Die Buchten haben besonders für die Badegäste eine große Anziehungskraft, zumal einige von ihnen nur vom Wasser aus mit Booten zu erreichen sind. Die Stände sind sandig und teilweise von Kieseln durchsetzt. Von Anleger im Ort aus werden Bootsfahrten zur Besichtigung einiger Grotten angeboten. Dieses besondere Erlebnis sollte man sich nicht entgehen lassen.

Die Unterwasserwelt dieses Küstenstreifens in einem Glasboot zu bewundern, gehört zu den Eindrücken, die man niemals vergessen wird. Auch andere Wassersportarten wie Wasserski oder Banana fahren gehören zum Angebot in Paleokastritsa. Tret- und Motorboote können ausgeliehen und Tauch- und Angelfahrten unternommen werden. Gleich mehrere Tauchbasen sind hier ansässig.

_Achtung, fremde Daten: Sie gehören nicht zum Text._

One subsystem of SRR9206305.asm1 (Gibbons-Lab/2021_microbiome_course_data), a genome-scale metabolic model of an organism or community that the file does not name: 18 reactions and 13 genes.
The model file names no subsystems; reactions are grouped by the subsystem or pathway that their identifiers have in BiGG, VMH, KEGG or MetaCyc.

1. Tetrahydrodipicolinate acetyltransferase, EC 2.3.1.-, 2.3.1.89
   Acetyl-CoA + H2O + 2,3,4,5-Tetrahydrodipicolinate ⇌ N Acetyl L 2 amino 6 oxopimelate + CoA  (cytosol)
   Genes: k141_173_86

2. Acetyl L L diaminopimelate aminotransferase
   N Acetyl L 2 amino 6 oxopimelate + L-Glutamate → N6 Acetyl LL 2 6 diaminopimelate + 2-Oxoglutarate  (cytosol)
   Genes: k141_265_15

3. N6 acetyl LL 2 6 diaminoheptanedioate amidohydrolase
   N6 Acetyl LL 2 6 diaminopimelate + H2O ⇌ LL-2,6-Diaminoheptanedioate + Acetate  (cytosol)

4. Histidinol phosphate transaminase, EC 2.6.1.9
   L-Glutamate + 3-(Imidazol-4-yl)-2-oxopropyl phosphate ⇌ 2-Oxoglutarate + L-Histidinol phosphate  (cytosol)
   Genes: k141_40_60

5. Dihydroxy acid dehydratase  2 3 dihydroxy 3 methylpentanoate
   (R)-2,3-Dihydroxy-3-methylpentanoate → R 2 Oxo 3 methylpentanoate + H2O  (cytosol)
   Genes: k141_116_36

6. Isoleucine dehydrogenase, EC 1.4.1.20, 1.4.1.9
   H2O + L-Isoleucine + NAD+ ⇌ R 2 Oxo 3 methylpentanoate + H+ + NADH + Ammonium  (cytosol)

7. Imidazole glycerol 3 phosphate synthase, EC 2.4.2.-, 4.1.3.-
   L-Glutamine + 5-[(5-phospho-1-deoxyribulos-1-ylamino)methylideneamino]-1-(5-phosphoribosyl)imidazole-4-carboxamide → 5-Amino-1-(5-Phospho-D-ribosyl)imidazole-4-carboxamide + D-erythro-1-(Imidazol-4-yl)glycerol 3-phosphate + L-Glutamate + H+  (cytosol)
   Genes: k141_251_30 or (k141_251_30 and k141_251_32)

8. Imidazoleglycerol phosphate dehydratase, EC 4.2.1.19
   D-erythro-1-(Imidazol-4-yl)glycerol 3-phosphate → H2O + 3-(Imidazol-4-yl)-2-oxopropyl phosphate  (cytosol)
   Genes: k141_40_59

9. Imidazolonepropionase, EC 3.5.2.7
   4-Imidazolone-5-propanoate + H2O → N-Formimidoyl-L-glutamate  (cytosol)
   Genes: k141_82_18

10. L methionine S oxide reductase  trdrd, EC 1.8.4.13, 1.8.4.14
   L Methionine S oxide + Reduced thioredoxin → H2O + L-Methionine + Oxidized thioredoxin  (cytosol)
   Genes: k141_263_11

11. L methionine R oxide  H2O2
   Hydrogen peroxide + L-Methionine → H2O + L methionine R oxide  (cytosol)
   Genes: k141_263_11

12. L methionine R oxide reductase  trdrd
   L methionine R oxide + Reduced thioredoxin → H2O + L-Methionine + Oxidized thioredoxin  (cytosol)
   Genes: k141_263_11

13. Phosphoribosyl AMP cyclohydrolase, EC 3.5.4.19
   H2O + 1-(5-Phosphoribosyl)-AMP → 1-(5-Phosphoribosyl)-5-[(5-phosphoribosylamino)methylideneamino]imidazole-4-carboxamide  (cytosol)
   Genes: k141_251_29

14. 5 deoxyribos 5 ylhomocysteinase, EC 4.4.1.21
   H2O + S-Ribosyl-L-homocysteine → L-Homocysteine + D-Ribose  (cytosol)

15. Sulfinoalanine decarboxylase, EC 4.1.1.15, 4.1.1.29
   L-Cysteate + H+ → CO2 + Taurine  (cytosol)

16. O succinylhomoserine lyase  methanethiol, EC 4.2.99.9
   Methanethiol + O-Succinyl-L-homoserine → H+ + L-Methionine + Succinate  (cytosol)
   Genes: k141_164_30

17. Tryptophanase  L cysteine, EC 4.4.1.1, 4.4.1.28, 4.4.1.8
   L-Cysteine + H2O → Hydrogen sulfide + Ammonium + Pyruvate  (cytosol)
   Genes: k141_274_27

18. 2 keto 4 methylthiobutyrate transamination
   2-keto-4-methylthiobutyrate + L-Aspartate → L-Methionine + Oxaloacetate  (cytosol)
   Genes: k141_143_15

Subsystem: Amino acids and related molecules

Blick von Lakones nach Paleokastritsa

Vom Bergdorf Lakones, das auch als „Balkon des Ionischen Meeres“ bezeichnet wird, hat man einen atemberaubenden Blick auf das Panorama Paleokatritsas, das manchem der Besucher die Sprache verschlägt.

Kloster Paleokastritsa

Auf der nordöstlichen Halbinsel thront hoch auf einem Felsen das Kloster Panagia Theotókos, das 1228 gegründet wurde. Die heute noch erhaltenen Gebäude stammen jedoch aus dem 18. Jahrhundert. Gepflegte Gartenanlagen und blütenberankte Laubgänge warten hinter weiß getünchten Mauern auf ihre Bewunderer. Die alten Gemäuer beherbergen jedoch mit alten Ikonen aus dem 17. bis 19. Jahrhundert und einer Bibel aus dem 13. Jahrhundert noch andere Kostbarkeiten.